Work request:
Copy word for word, please, the lines of the entries below running from the one containing "Acetyl-CoA + 2-Oxoglutarate" to the one containing "17. L-Aspartate 2-oxoglutarate", both ends included.

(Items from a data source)

Amino Acid Metabolism in an organism or community that the file does not name
Subsystem of SRR9274781.asm1 (Gibbons-Lab/2021_microbiome_course_data), a genome-scale metabolic model of an organism or community that the file does not name. It holds 34 reactions and 24 genes.
The model file names no subsystems; reactions are grouped by the subsystem or pathway that their identifiers have in BiGG, VMH, KEGG or MetaCyc.

1. 2-Acetolactate methylmutase (2ACLMM)
   (S)-2-Acetolactate -> 2-Oxo-3-hydroxyisovalerate  (cytosol)
   Genes: k141_4096_96

2. (R)-2,3-Dihydroxy-3-methylbutanoate:NADP+ oxidoreductase (KARA4)
   (R)-2,3-Dihydroxy-3-methylbutanoate + NADP+ <-> 2-Oxo-3-hydroxyisovalerate + H+ + NADPH  (cytosol)
   Genes: k141_4096_96

3. 2 methylbutanal dehydrogenase acid forming (2MBALDH)
   2 methylbutyraldehyde + H2O + NAD+ <-> 2 methyl butanoic acid + 2 H+ + NADH  (cytosol)

4. Acetolactate synthase (ACLS_b), EC 2.2.1.6
   (S)-2-Acetolactate + Thiamine diphosphate <-> Hydroxy ethyl Thiamin diphosphate + Pyruvate  (cytosol)
   Genes: k141_4096_93

5. O3-Acetyl-L-serine acetate-lyase (adding hydrogen sulfide) (ACSERHS)
   O-Acetyl-L-serine + Reduced thioredoxin + Thiosulfate -> Acetate + L-Cysteine + Sulfite + Oxidized thioredoxin + H+  (cytosol)
   Genes: k141_1410_41

6. Aspartate transaminase (ASPTA4)
   2-Oxoglutarate + L-Cysteine -> L-Glutamate + Mercaptopyruvate  (cytosol)
   Genes: k141_1407_21

7. L-alanine dehydrogenase (ALAD_L), EC 1.4.1.1
   L-Alanine + H2O + NAD+ -> H+ + NADH + Ammonium + Pyruvate  (cytosol)
   Genes: k141_2651_36
   Rhea 18405, 18406; KEGG R00396; MetaNetX MNXR95687

8. Aspartate-semialdehyde dehydrogenase (ASAD_1)
   4-Phospho-L-aspartate + NADPH + H+ <-> L-Aspartate 4-semialdehyde + NADP+ + Phosphate  (cytosol)
   Genes: k141_1407_91

9. Carboxyspermidine dehydrogenase (CSPMDDH), EC 1.5.1.43
   L-Aspartate 4-semialdehyde + H+ + NADPH + Putrescine -> Carboxyspermidine + H2O + NADP+  (cytosol)
   Genes: k141_1855_42
   Rhea 34111, 34112; KEGG R09079; MetaNetX MNXR96936

10. Carboxynorspermidine decarboxylase (CSPMDDC), EC 4.1.1.96
   Carboxyspermidine + H+ -> CO2 + Spermidine  (cytosol)
   Genes: k141_2684_31
   Rhea 34095, 34096; KEGG R09081; MetaNetX MNXR96935

11. Carbamoyl-phosphate synthase (glutamine-hydrolysing) (CBPS_1)
   2 ATP + L-Glutamine + H2O + Bicarbonate -> 2 ADP + Carbamoyl phosphate + L-Glutamate + 2 H+ + Phosphate  (cytosol)
   Genes: k141_2664_162 and k141_2664_163

12. Chorismate synthase (CHORS_1)
   5-O-(1-Carboxyvinyl)-3-phosphoshikimate -> Chorismate + Phosphate  (cytosol)
   Genes: k141_4096_74

13. Cystathionine gamma-lyase (CYSGL)
   O-Acetyl-L-serine + L-Homocysteine -> Acetate + L-Cystathionine + H+  (cytosol)
   Genes: k141_3701_95

14. Homocitrate synthase (HCITS)
   Acetyl-CoA + 2-Oxoglutarate + H2O + 2 H+ -> CoA + 2 Hydroxybutane 1 2 4 tricarboxylate C7H7O7  (cytosol)
   Genes: k141_3350_3 or k141_3350_6
   MetaNetX MNXR100572

15. 3-isopropylmalate dehydrogenase (IPMD_1)
   3-Carboxy-2-hydroxy-4-methylpentanoate + NAD+ -> (2S)-2-isopropyl-3-oxosuccinate + H+ + NADH  (cytosol)
   Genes: k141_3350_2

16. (2S)-2-isopropyl-3-oxosuccinate decarboxylation (spontaneous) (IPMD2)
   (2S)-2-isopropyl-3-oxosuccinate + H+ -> 4-Methyl-2-oxopentanoate + CO2  (cytosol)

17. L-Aspartate 2-oxoglutarate aminotransferase (LASP2OA)
   L-Arogenate + Oxaloacetate <-> L-Aspartate + Prephenate + H+  (cytosol)
   Genes: k141_409_30

18. Argininosuccinate synthase, reversible (ARGSS2)
   L-Aspartate + ATP + L-Citrulline -> AMP + N(omega)-(L-Arginino)succinate + Diphosphate + H+  (cytosol)
   Genes: k141_2601_29

19. LL-diaminopimelate aminotransferase (LDAPAT), EC 2.6.1.83
   LL-2,6-Diaminoheptanedioate + 2-Oxoglutarate -> L-Glutamate + H2O + H+ + 2,3,4,5-Tetrahydrodipicolinate  (cytosol)
   Genes: k141_2664_170
   Rhea 23988, 23989; KEGG R07613; MetaNetX MNXR97144

20. L-Histidinol NAD oxidoreductase (LHISO)
   L-Histidinol + NAD+ -> H+ + L-Histidinal + NADH  (cytosol)
   Genes: k141_1855_22

21. L-Histidinal NAD oxidoreductase (LHIST)
   H2O + L-Histidinal + NAD+ -> 2 H+ + L-Histidine + NADH  (cytosol)
   Genes: k141_1855_22

22. Phosphoribosyl-ATP pyrophosphatase (PRATPP_1)
   H2O + 1-(5-Phosphoribosyl)-ATP -> Diphosphate + 1-(5-Phosphoribosyl)-AMP + H+  (cytosol)
   Genes: k141_2664_11

23. Proline oxidase (L-proline, NADP) (PRO1y), EC 1.5.1.2
   NADP+ + L-Proline -> 1-Pyrroline-5-carboxylate + 2 H+ + NADPH  (cytosol)
   Genes: k141_3942_31
   Rhea 14109, 14110; KEGG R01251; MetaNetX MNXR102302

24. 2 oxobutanoyl coa phosphotransacetylation (PTAILE)
   2-Methylbutanoyl-CoA + Phosphate -> 2 methylbutanoyl p + CoA  (cytosol)
   Genes: k141_2842_62

25. 2 methylbutanoyl p acyl kinase (ACKILE)
   2 methylbutanoyl p + ADP -> 2 methyl butanoic acid + ATP  (cytosol)
   Genes: k141_2842_63

26. Isovaleryl coa phosphotransacetylation (PTALEU)
   Isovaleryl-CoA + Phosphate -> CoA + Isovaleryl phosphate  (cytosol)
   Genes: k141_2842_62

27. Isovaleryl p acyl kinase (ACKLEU)
   ADP + Isovaleryl phosphate -> 3 methylbutanoic acid + ATP  (cytosol)
   Genes: k141_2842_63

28. Isobutyryl phosphotransacetylase (PTAVAL)
   Isobutyryl-CoA + Phosphate -> CoA + Isobutyryl phosphate  (cytosol)
   Genes: k141_2842_62

29. Isobutyryl p acyl kinase (ACKVAL)
   ADP + Isobutyryl phosphate -> 2 methylpropanoic acid + ATP  (cytosol)
   Genes: k141_2842_63

30. 2 methylpropanoic acid transport H symport (2MPAt6)
   2 methylpropanoic acid [cytosol] + H+ [cytosol] <-> 2 methylpropanoic acid [extracellular space] + H+ [extracellular space]

31. Phospho-threonine phosphatase (PTHRP)
   H2O + L-Threonine O-3-phosphate <-> Phosphate + L-Threonine  (cytosol)

32. PUTA3, EC 1.2.1.88, 1.5.1.12
   L-Glutamate 5-semialdehyde + H2O + NAD+ -> L-Glutamate + 2 H+ + NADH  (cytosol)
   Genes: k141_3942_31
   Rhea 30235, 30236; KEGG R00245; MetaNetX MNXR103352

33. Shikimate kinase (SHKK_1)
   ATP + Shikimate -> ADP + Shikimate 5-phosphate + H+  (cytosol)
   Genes: k141_1427_66

34. Phosphoserine:homoserine phosphotransferase (STPT1)
   L-Homoserine + O-Phospho-L-serine -> O-Phospho-L-homoserine + L-Serine  (cytosol)
   MetaNetX MNXR104599

Genes: k141_4096_96, k141_2842_63, k141_4096_93, k141_1410_41, k141_2651_36, k141_2601_29, k141_1407_91, k141_1407_21, k141_2664_162, k141_2664_163, k141_4096_74, k141_2684_31, k141_1855_42, k141_3701_95, k141_3350_3, k141_3350_6, k141_3350_2, k141_409_30, k141_2664_170, k141_1855_22, k141_2664_11, k141_3942_31, k141_2842_62, k141_1427_66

Task response:
   Acetyl-CoA + 2-Oxoglutarate + H2O + 2 H+ -> CoA + 2 Hydroxybutane 1 2 4 tricarboxylate C7H7O7  (cytosol)
   Genes: k141_3350_3 or k141_3350_6
   MetaNetX MNXR100572

15. 3-isopropylmalate dehydrogenase (IPMD_1)
   3-Carboxy-2-hydroxy-4-methylpentanoate + NAD+ -> (2S)-2-isopropyl-3-oxosuccinate + H+ + NADH  (cytosol)
   Genes: k141_3350_2

16. (2S)-2-isopropyl-3-oxosuccinate decarboxylation (spontaneous) (IPMD2)
   (2S)-2-isopropyl-3-oxosuccinate + H+ -> 4-Methyl-2-oxopentanoate + CO2  (cytosol)

17. L-Aspartate 2-oxoglutarate aminotransferase (LASP2OA)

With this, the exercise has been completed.